That media coverage was the key to their family learning that Huston had been killed by a male acquaintance.

Through the years, community advocates and family members of missing persons have spread awareness about the bias in media coverage. But the Black and Missing Foundation Inc. (BAMFI) co-founders know that there is still urgent work to do. They’ve partnered with the Washington Association of Black Journalists to create The Media Guide for Reporting on Missing Persons, a free resource that newsrooms and communities can use to resolve these cases.

Co-founder Natalie Wilson, who’s been leading the foundation with Derricka Wilson since 2008,  knows the difference that visibility can make in saving lives. 

“If you don’t know someone is missing from your community, how do you spring into action to help find and bring them all home?” she said. “It made sense to partner with WABJ. It made sense to create this guide to really give newsrooms actionable ways to cover cases fairly [and] consistently. And what we want to do is to remove biases, ensure equal attention, and make sure that every story has a chance to be told.”

The guide aims to close the bias gap that prevents Black missing persons from getting the attention their cases deserve.

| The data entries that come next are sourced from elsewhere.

coniferin metabolism

Organism: Elaeis guineensis
Source: OilpalmCyc enzyme list, placed on PMN pathways by enzyme name (computationally predicted pathway/genome database)

Reactions in order:
1. UDP-α-D-glucose + coniferyl alcohol => H+ + coniferin + UDP (EC 2.4.1.111; 2.4.1.111-RXN)
   enzyme: coniferyl alcohol glucosyltransferase, encoded by p5.00_sc00123_p0062, p5.00_sc21418_p0001, p5.00_sc00008_p0039, p5.00_sc00008_p0253, p5.00_sc00008_p0255, p5.00_sc00008_p0256, p5.00_sc00063_p0025, p5.00_sc00167_p0015, p5.00_sc00011_p0001, p5.00_sc00240_p0001, p5.00_sc00020_p0013
   follows step 2
2. H2O + coniferin => coniferyl alcohol + D-glucopyranose (EC 3.2.1.126; CONIFERIN-BETA-GLUCOSIDASE-RXN)
   enzyme: coniferin beta-glucosidase, encoded by p5.00_sc07794_p0001

Genes (12): p5.00_sc00123_p0062, p5.00_sc21418_p0001, p5.00_sc00008_p0039, p5.00_sc00008_p0253, p5.00_sc00008_p0255, p5.00_sc00008_p0256, p5.00_sc00063_p0025, p5.00_sc00167_p0015, p5.00_sc00011_p0001, p5.00_sc00240_p0001, p5.00_sc00020_p0013, p5.00_sc07794_p0001

Identifier: PWY-116
Pathway class: Lignin Biosynthesis; Phenylpropanoid Derivative Degradation
Evidence in the reference record: experimental
References: PMID 11042211, 10973093, 5593877, 4731963, 11430981, 15907484, 11960740, 14503002, 10430877, 14709025, 15986215, 7765617, 7724669, 10412914, 27355, 10853, 6210530, 15144378

Summary (from the reference record of this pathway):
General background: Glucosyltransferases as one subclass of glycosyltransferases are involved in the glucosylation of a broad variety of secondary plant metabolites, amongst them monolignols involved in the metabolic sequence of lignin biosynthesis. Modifying enzymes such as the multigene family of glucosyltransferases contribute to the plasticity of metabolism where corresponding products are either involved in a particular biosynthetic route or may act as gateways into different metabolic pathways [PMID 11042211] [PMID 10973093]. The presence and significance to lignification of glucosylated cinnamyl alcohols in the cambium of woody plants were emphasized several decades ago by Freudenberg [PMID 5593877]. Although glucosyltransferases in general may cover a broad substrate spectrum it has been demonstrated that certain glucosyltransferases exhibit a rather strict specificity towards their substrates [PMID 4731963] [PMID 11430981] [PMID 15907484]. Extensive research has revised the view about how the metabolic sequence for lignin formation proceeds in plants. It appears that the interconversion of lignin precursors may occur at varied points along the lignification pathway, along a preferred metabolic route, but most probably not at the phenylpropanoid acid stage [PMID 11960740] [PMID 14503002]. Furthermore, the ratio of guaiacyl to syringyl units can be modified at the level of CoA esters, cinnamyl aldehydes [PMID 10430877], cinnamyl alcohols [PMID 14709025] and monolignol glucosides. However, it is still a matter of debate whether and to what extent monomeric alcohol and aldehyde glucosides are involved in the in vivo lignin biosynthesis [PMID 11430981] [PMID 15986215] and more research is needed to address this issue. The CAGT activity obtained from seasonal harvests of cambium and developing xylem appeared synchronously with resumption of cambial cell-division activity and is, as its product coniferin, completely undetectable in dormant tissues. This link between cambial and enzymatic activity still remains to be demonstrated for the enzymatic counterpart of this pathway, the coniferin specific β-glucosidase [PMID 7765617] [PMID 7724669] [PMID 10412914] which liberates the aglycones and makes them available for the final assembly of lignin. The turnover of coniferin in pine seedlings has been measured with a half life in the order of 60 to 120 hr, but a quantitative correlation between coniferin turnover and lignification could not be established [PMID 27355]. Coniferin accumulation appears to be under hormonal control. The metabolization of exogenous coniferin in dependence on hormone supplements has been demonstrated in cell cultures of Pinus strobus cambium. A combination of auxin-cytokinin in the media quickly abolished exogenous applied coniferin whereas the control experiment (auxin and cytokinin alone) had no such effect. It was discussed that a defined ratio of auxin to cytokinin promotes coniferin hydrolysis as demonstrated in various plant tissues and that the varying ratio of this plant hormones throughout the cambial region may be the regulative principle for the observed spatial and temporal phenomenon of accumulation or disappearance of coniferin. Proof for the significance of exogenous and endogenous signals on the biosynthesis of phenylpropanoids and their derivatives is also the recently published accumulation of coniferin and syringin upon light induction in roots of Arabidopsis thaliana [PMID 15144378]. The reported coniferin accumulation is the result of a high-irradiance response (HIR) demonstrating the involvement of primary photoreceptors such as phytochrome and cryptochrome. About the pathway: The most prominent monolignol glucoside accumulating in a variety of plants is the 4-O-β-D-glucopyranoside of trans-coniferyl alcohol, i.e. coniferin. The enzyme catalyzing the formation of coniferin has been purified from different plant sources [PMID 10853] and appears to be most active in developing xylem of gymnosperms [PMID 6210530] [PMID 11430981]. The UDPG:coniferyl alcohol glucosyltransferase (CAGT) also glucosylates sinapyl alcohol with high efficiency in pine cambium and cell cultures of Forsythia and Rosa spec. [PMID 10853]. In addition, coniferyl and sinapyl aldehydes have been converted with comparable catalytic efficiency [PMID 6210530] [PMID 11430981] [PMID 10853] (monolignol glucosides biosynthesis). The coniferin specific β-glucosidase (and isomers thereof) was isolated from the differentiating xylem of pines and characterized with regard to biochemical and molecular features [PMID 7765617] [PMID 7724669] [PMID 10412914]. The β-glucosidase specifically acts on coniferin and syringin and has been shown to be exclusively localized to the differentiating xylem [PMID 7724669] supporting a potential role of the enzyme in the lignification process. The in vitro finding that coniferylaldehyde glucoside can be enzymatically derive from coniferin and that the aldehyde glucoside can be deglucosylated to yield coniferylaldehyde suggest an alternative pathway for coniferin to enter the monolignol biosynthetic route [PMID 15986215].
# Pum3
Organism: Rattus norvegicus (translated from human by orthology)
Evidence: text mining, prediction, high-throughput screens or automatic expansion of pathway diagrams; not curated as such by hand
Identifier: Q562C7
Protein name: Pumilio homolog 3

Text-mined or predicted regulation:
Transcription factors without a cited paper, each regulates transcription of Pum3: A0A8I5ZMQ8, Egr1, Esr1, Ets1, Fos, Foxa1, Foxp1, Hnf4a, Mitf, Prdm14, Spi1 [PAZAR, DoRothEA confidence D]; A0A8I5ZPH2 [ReMap, DoRothEA confidence D]; A0A8I5ZY95 [RegNetwork, TRED, DoRothEA confidence D]; Jun, Jund, Myc [ENCODE-proximal]
Nitrate reduction (assimilation) in Zhouia amylolytica AD3

Class: Nitrogen metabolism. Proteins placed by automatic annotation (unreviewed entries).

Member: nitrite reductase (cytochrome; ammonia-forming) (EC 1.7.2.2). Genes: nrfA (P278_30360, W2ULN2)
  6 Fe(III)-[cytochrome c] + NH4(+) + 2 H2O = 6 Fe(II)-[cytochrome c] + nitrite + 8 H(+) [RHEA:13089]
Organism: Draconibacterium halophilum. Proteins placed by automatic annotation (unreviewed entries).

Member: nitrite reductase (cytochrome; ammonia-forming) (EC 1.7.2.2). Genes: nrfA (G0Q07_09975, A0A6C0RD89)
  6 Fe(III)-[cytochrome c] + NH4(+) + 2 H2O = 6 Fe(II)-[cytochrome c] + nitrite + 8 H(+) [RHEA:13089]

Pathway: nitrate reduction (assimilation) (nitrogen metabolism) in Draconibacterium halophilum.
Organism: Parahaliea aestuarii. Proteins placed by automatic annotation (unreviewed entries).

Other members. Genes: nirB (FVW59_06505, A0A5C9A1H2)

Pathway: nitrate reduction (assimilation) (nitrogen metabolism) in Parahaliea aestuarii.
Nitrate reduction (assimilation) in Symbiodinium natans

Class: Nitrogen metabolism. Proteins placed by automatic annotation (unreviewed entries).

Other members. Genes: niiA (SNAT2548_LOCUS4283, A0A812IG90), nasB (SNAT2548_LOCUS5276, A0A812J2R9), nasB (SNAT2548_LOCUS5277, A0A812J660), nasB (SNAT2548_LOCUS13629, A0A812M849)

The co-founders said that they aren’t asking for preferential treatment, but for equal media coverage.

“This isn’t a Black issue. It’s not a white issue,” Derrica said. “This is a humanity issue, and families all deserve the same resources.”

The foundation stresses that the first 24 to 48 hours are crucial in missing persons cases. However, they found that many newsrooms didn’t have set practices and guidelines in place for covering these stories.

Natalie approached WABJ President Philip Lewis about partnering on a guide in February. Lewis organized a task force of 11 to collaborate with BAMFI co-founders and board members—including Howard and Derrick Butler, whose sister Pamela Butler went missing in 2008—to create this guide.  

“We wanted to figure out ways that we could collaborate with organizations to kind of help push the work that we wanted to do at WABJ forward, and this was a collaboration that just really made sense,” Lewis said. “According to FBI reporting, almost 40 percent of missing person cases are people of color. And as journalists, what we wanted to make sure we did at WABJ was giving our journalists an opportunity and our members an opportunity to be involved in the community and do work that impacts communities nationwide.”

Natalie, also a WABJ member, emphasized that it’s not enough to just tell the story of these cases, but also to avoid stereotypical portrayals. The foundation suggests that reporters ask family members for photos and details instead of pulling unflattering pictures and using harmful language.

“We want to humanize this missing individual, because they are mothers, they are fathers, they are our children, who are disappearing at an alarming rate,” she said. “Our girls, when they are victims of sex trafficking, many times they are adultified and they’re not seen as victims. And we are trying to change the narrative so it doesn’t matter their race, their background, their economic status, their education or their prior history, they deserve to be seen with dignity and represented with dignity.”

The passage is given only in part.